The IBT has added no new language to either the UA or CO agreements to cap outsourcing at any level. So much for Teamster Power.

What did the TWU do? Better than AMFA, IBT, and the IAM by restricting outsourcing to 35% of maintenance expenses excluding overhead. Throw stones but we have over 30 docks in TUL and DWH performing airframe overhaul. How many docks are doing overhaul at UA? CO? WN? DL? US? AA has around 600 aircraft and so does DL and the combined UA/CO but they don't even have half the airframe overhaul docks that employ thousands of union employees making far more than the non-union workers in El Salvador, China, Korea, and U.S. MROs.

Apparently you idolize the AMFA and IBT model on scope clauses. The ones that let thousands of jobs go so that the remaining 50% can get a few dollars more.

And if AMFA is so good why have they not forced the most profitable airline in the U.S. to pay their AMTs more than anyone? AS turned a $339M profit for such a little company off of about $4.5B in revenue. AS can afford it and AMFA has done what? Nothing.

And if all those other unions "fought" the BK battle before us and paved the way then you agree that the best avenue for TWU members at AA was not to repeat their mistakes and risk abrogation. Thank you for pointing out that the TWU hired experts were right.
 
Bankrupt? With $4.5 billion in cash and 500 new airplanes coming?

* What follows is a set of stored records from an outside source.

[Further reactions]
Propanoyl-CoA <=> (S)-Methylmalonyl-CoA. ATP + Propanoyl-CoA + HCO3- <=> ADP + Orthophosphate + (S)-Methylmalonyl-CoA (R01859, EC 6.4.1.3). Catalysed by propionyl-CoA carboxylase alpha subunit: pccA (ECHOSC_0430); propionyl-CoA carboxylase beta subunit: ECHOSC_0531.
L-Methionine <=> S-Adenosyl-L-methionine. Orthophosphate + Diphosphate + S-Adenosyl-L-methionine <=> ATP + L-Methionine + H2O (R00177, EC 2.5.1.6). Catalysed by S-adenosylmethionine synthetase: metK (ECHOSC_0014).
Glycine <=> L-Serine. 5,10-Methylenetetrahydrofolate + Glycine + H2O <=> Tetrahydrofolate + L-Serine (R00945, EC 2.1.2.1). Catalysed by glycine hydroxymethyltransferase: ECHOSC_0269.
2-Phosphoglycolate <=> Glycolate. 2-Phosphoglycolate + H2O <=> Glycolate + Orthophosphate (R01334, EC 3.1.3.18). Catalysed by phosphoglycolate phosphatase: ECHOSC_0289.
Glycine <=> Ammonia. Glycine + Tetrahydrofolate + NAD+ <=> 5,10-Methylenetetrahydrofolate + Ammonia + CO2 + NADH + H+ (R01221, EC 1.4.1.27). Catalysed by dihydrolipoyl dehydrogenase: ECHOSC_0451, ECHOSC_0890.
4-Hydroxybenzoate + all-trans-Polyprenyl diphosphate <=> 4-Hydroxy-3-polyprenylbenzoate. all-trans-Polyprenyl diphosphate + 4-Hydroxybenzoate <=> 4-Hydroxy-3-polyprenylbenzoate + Diphosphate (R05000, EC 2.5.1.39). Catalysed by 4-hydroxybenzoate polyprenyltransferase: ubiA (ECHOSC_0385).
2-Polyprenyl-6-hydroxyphenol <=> 2-Polyprenyl-6-methoxyphenol. 2-Polyprenyl-6-hydroxyphenol + S-Adenosyl-L-methionine <=> 2-Polyprenyl-6-methoxyphenol + S-Adenosyl-L-homocysteine (R08769, EC 2.1.1.222). Catalysed by 2-polyprenyl-6-hydroxyphenyl methylase / 3-demethylubiquinone-9 3-methyltransferase: ubiG (ECHOSC_0570).
2-Polyprenyl-6-methoxyphenol <=> 2-Methoxy-6-all-trans-polyprenyl-1,4-benzoquinol. 2-Polyprenyl-6-methoxyphenol + Oxygen <=> 2-Methoxy-6-all-trans-polyprenyl-1,4-benzoquinol + H2O (R12658, EC 1.14.13.-). Catalysed by 2-octaprenyl-6-methoxyphenol hydroxylase: ECHOSC_0012.
3-Demethylubiquinol <=> Ubiquinol. S-Adenosyl-L-methionine + 3-Demethylubiquinol <=> S-Adenosyl-L-homocysteine + Ubiquinol (R12657, EC 2.1.1.64). Catalysed by 2-polyprenyl-6-hydroxyphenyl methylase / 3-demethylubiquinone-9 3-methyltransferase: ubiG.
Coproporphyrin III <=> Fe-coproporphyrin III. Fe-coproporphyrin III + 2 H+ <=> Coproporphyrin III + Fe2+ (R11329, EC 4.99.1.9). Catalysed by protoporphyrin/coproporphyrin ferrochelatase: hemH.
(Z)-But-2-ene-1,2,3-tricarboxylate <=> (2S,3R)-3-Hydroxybutane-1,2,3-tricarboxylate. (2S,3R)-3-Hydroxybutane-1,2,3-tricarboxylate <=> (Z)-But-2-ene-1,2,3-tricarboxylate + H2O (R04425, EC 4.2.1.99). Catalysed by aconitate hydratase A / 2-methylisocitrate dehydratase: ECHOSC_0142.
Oxaloacetate <=> L-Aspartate. L-Aspartate + 2-Oxoglutarate <=> Oxaloacetate + L-Glutamate (R00355, EC 2.6.1.1). Catalysed by aspartate aminotransferase: ECHOSC_0662.
Glycine <=> 5-Aminolevulinate. Succinyl-CoA + Glycine <=> 5-Aminolevulinate + CoA + CO2 (R00830, EC 2.3.1.37). Catalysed by 5-aminolevulinate synthase: hemA (ECHOSC_0987).
Shikimate 3-phosphate <=> 5-O-(1-Carboxyvinyl)-3-phosphoshikimate. Phosphoenolpyruvate + Shikimate 3-phosphate <=> Orthophosphate + 5-O-(1-Carboxyvinyl)-3-phosphoshikimate (R03460, EC 2.5.1.19). Catalysed by 3-phosphoshikimate 1-carboxyvinyltransferase: ECHOSC_0830.
3-Amino-2-oxopropyl phosphate <=> Pyridoxine phosphate. 3-Amino-2-oxopropyl phosphate + 1-Deoxy-D-xylulose 5-phosphate <=> Pyridoxine phosphate + Orthophosphate + 2 H2O (R05838, EC 2.6.99.2). Catalysed by pyridoxine 5-phosphate synthase: pdxJ (ECHOSC_0725).
Pyridoxine phosphate <=> Pyridoxal phosphate. Pyridoxine phosphate + Oxygen <=> Hydrogen peroxide + Pyridoxal phosphate (R00278, EC 1.4.3.5). Catalysed by pyridoxamine 5'-phosphate oxidase: pdxH (ECHOSC_0835).
IMP <=> Inosine. IMP + H2O <=> Inosine + Orthophosphate (R01126, EC 3.1.3.5). Catalysed by 5'/3'-nucleotidase: surE (ECHOSC_0711).
AMP <=> Adenosine. AMP + H2O <=> Adenosine + Orthophosphate (R00183, EC 3.1.3.5). Catalysed by 5'/3'-nucleotidase: surE.
Ammonia <=> L-Glutamine. ATP + L-Glutamate + Ammonia <=> ADP + Orthophosphate + L-Glutamine (R00253, EC 6.3.1.2). Catalysed by glutamine synthetase: ECHOSC_0881, glnA (ECHOSC_0990).
(2R)-3-Sulfolactate <=> 3-Sulfopyruvate. (2R)-3-Sulfolactate + NAD+ <=> 3-Sulfopyruvate + NADH + H+ (R07136, EC 1.1.1.37). Catalysed by malate dehydrogenase: mdh.
L-Tyrosine <=> 3-(4-Hydroxyphenyl)pyruvate. L-Tyrosine + 2-Oxoglutarate <=> 3-(4-Hydroxyphenyl)pyruvate + L-Glutamate (R00734, EC 2.6.1.1). Catalysed by aspartate aminotransferase: ECHOSC_0662.
8-Amino-7-(carboxyamino)nonanoate <=> Dethiobiotin. 8-Amino-7-(carboxyamino)nonanoate + ATP <=> Dethiobiotin + ADP + Orthophosphate (R12934, EC 6.3.3.3). Catalysed by dethiobiotin synthetase: bioD.
(S)-1-Pyrroline-5-carboxylate <=> L-Proline. L-Proline + NADP+ <=> (S)-1-Pyrroline-5-carboxylate + NADPH + H+ (R01251, EC 1.5.1.2). Catalysed by pyrroline-5-carboxylate reductase: ECHOSC_0019.
Dihydrolipoylprotein <=> Lipoylprotein. Dihydrolipoylprotein + NAD+ <=> Lipoylprotein + NADH + H+ (R03815, EC 1.8.1.4). Catalysed by dihydrolipoyl dehydrogenase: ECHOSC_0451, ECHOSC_0890.
1-Acyl-sn-glycerol 3-phosphate <=> Phosphatidate. Phosphatidate + CoA <=> 1-Acyl-sn-glycerol 3-phosphate + Acyl-CoA (R02241, EC 2.3.1.51). Catalysed by 1-acyl-sn-glycerol-3-phosphate acyltransferase: ECHOSC_1003.
(S)-1-Pyrroline-5-carboxylate <=> L-Proline. L-Proline + NAD+ <=> (S)-1-Pyrroline-5-carboxylate + NADH + H+ (R01248, EC 1.5.1.2). Catalysed by pyrroline-5-carboxylate reductase: ECHOSC_0019.
GMP <=> Guanosine. GMP + H2O <=> Guanosine + Orthophosphate (R01227, EC 3.1.3.5). Catalysed by 5'/3'-nucleotidase: surE.
Phenylpyruvate <=> L-Phenylalanine. L-Phenylalanine + 2-Oxoglutarate <=> Phenylpyruvate + L-Glutamate (R00694, EC 2.6.1.1). Catalysed by aspartate aminotransferase: ECHOSC_0662.
Ubiquinone + NADH + H+ => Ubiquinol + NAD+. Ubiquinone + NADH + H+ + 4 H+ <=> Ubiquinol + NAD+ + 4 H+ (R11945, EC 7.1.1.2). Catalysed by NADH-quinone oxidoreductase subunit C: nuoC (ECHOSC_0708); NADH-quinone oxidoreductase subunit E: nuoE (ECHOSC_0548); NADH-quinone oxidoreductase subunit F: nuoF (ECHOSC_0488); NADH-quinone oxidoreductase subunit G: nuoG (ECHOSC_0551); NADH-quinone oxidoreductase subunit I: nuoI (ECHOSC_0621); NADH-quinone oxidoreductase subunit M: ECHOSC_0494; NADH-quinone oxidoreductase subunit N: ECHOSC_0495.
D-Ribose 5-phosphate <=> 5-Phospho-alpha-D-ribose 1-diphosphate. ATP + D-Ribose 5-phosphate <=> AMP + 5-Phospho-alpha-D-ribose 1-diphosphate (R01049, EC 2.7.6.1). Catalysed by ribose-phosphate pyrophosphokinase: prs (ECHOSC_0146).
2-Oxoadipate <=> Glutaryl-CoA. 2-Oxoadipate + CoA + NAD+ <=> Glutaryl-CoA + CO2 + NADH + H+ (R01933, EC 1.2.1.-). Catalysed by dihydrolipoyl dehydrogenase: ECHOSC_0451, ECHOSC_0890; 2-oxoglutarate dehydrogenase E2 component (dihydrolipoamide succinyltransferase): sucB.
Malonyl-[acyl-carrier protein] + Hexadecanoyl-[acp] <=> 3-Oxostearoyl-[acp]. Hexadecanoyl-[acp] + Malonyl-[acyl-carrier protein] <=> 3-Oxostearoyl-[acp] + Acyl-carrier protein + CO2 (R07762, EC 2.3.1.179). Catalysed by 3-oxoacyl-[acyl-carrier-protein] synthase II: fabF.
3-Oxostearoyl-[acp] <=> (3R)-3-Hydroxyoctadecanoyl-[acyl-carrier protein]. 3-Oxostearoyl-[acp] + NADPH + H+ <=> (3R)-3-Hydroxyoctadecanoyl-[acyl-carrier protein] + NADP+ (R07763, EC 1.1.1.100). Catalysed by 3-oxoacyl-[acyl-carrier protein] reductase: fabG.
(3R)-3-Hydroxyoctadecanoyl-[acyl-carrier protein] <=> (2E)-Octadecenoyl-[acp]. (3R)-3-Hydroxyoctadecanoyl-[acyl-carrier protein] <=> (2E)-Octadecenoyl-[acp] + H2O (R07764, EC 2.3.1.-, 4.2.1.-). Catalysed by 3-hydroxyacyl-[acyl-carrier-protein] dehydratase: fabZ.
(2E)-Octadecenoyl-[acp] <=> Octadecanoyl-[acyl-carrier protein]. (2E)-Octadecenoyl-[acp] + NADH + H+ <=> Octadecanoyl-[acyl-carrier protein] + NAD+ (R07765, EC 1.3.1.9). Catalysed by enoyl-[acyl-carrier protein] reductase I: fabI; enoyl-[acyl-carrier protein] reductase II: ECHOSC_0873.
CoA <=> Acyl-carrier protein. CoA + Apo-[acyl-carrier protein] <=> Adenosine 3',5'-bisphosphate + Acyl-carrier protein (R01625, EC 2.7.8.7). Catalysed by holo-[acyl-carrier protein] synthase: ECHOSC_0556, ECHOSC_0669.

The courts "assume " that a company would not file for BK unless they needed to, AA pretty much admitted from the get go that this was purely a strategy, not their only alternative. The court chose to ignore that.

AA self financed their BK, so obviously they were not broke.

At one time the courts made the same assumptions as far as individual BK, then they realized that many people were scamming the system, and they changed the laws to try and crack down on the scamming. So far they have failed to do the same for corporations.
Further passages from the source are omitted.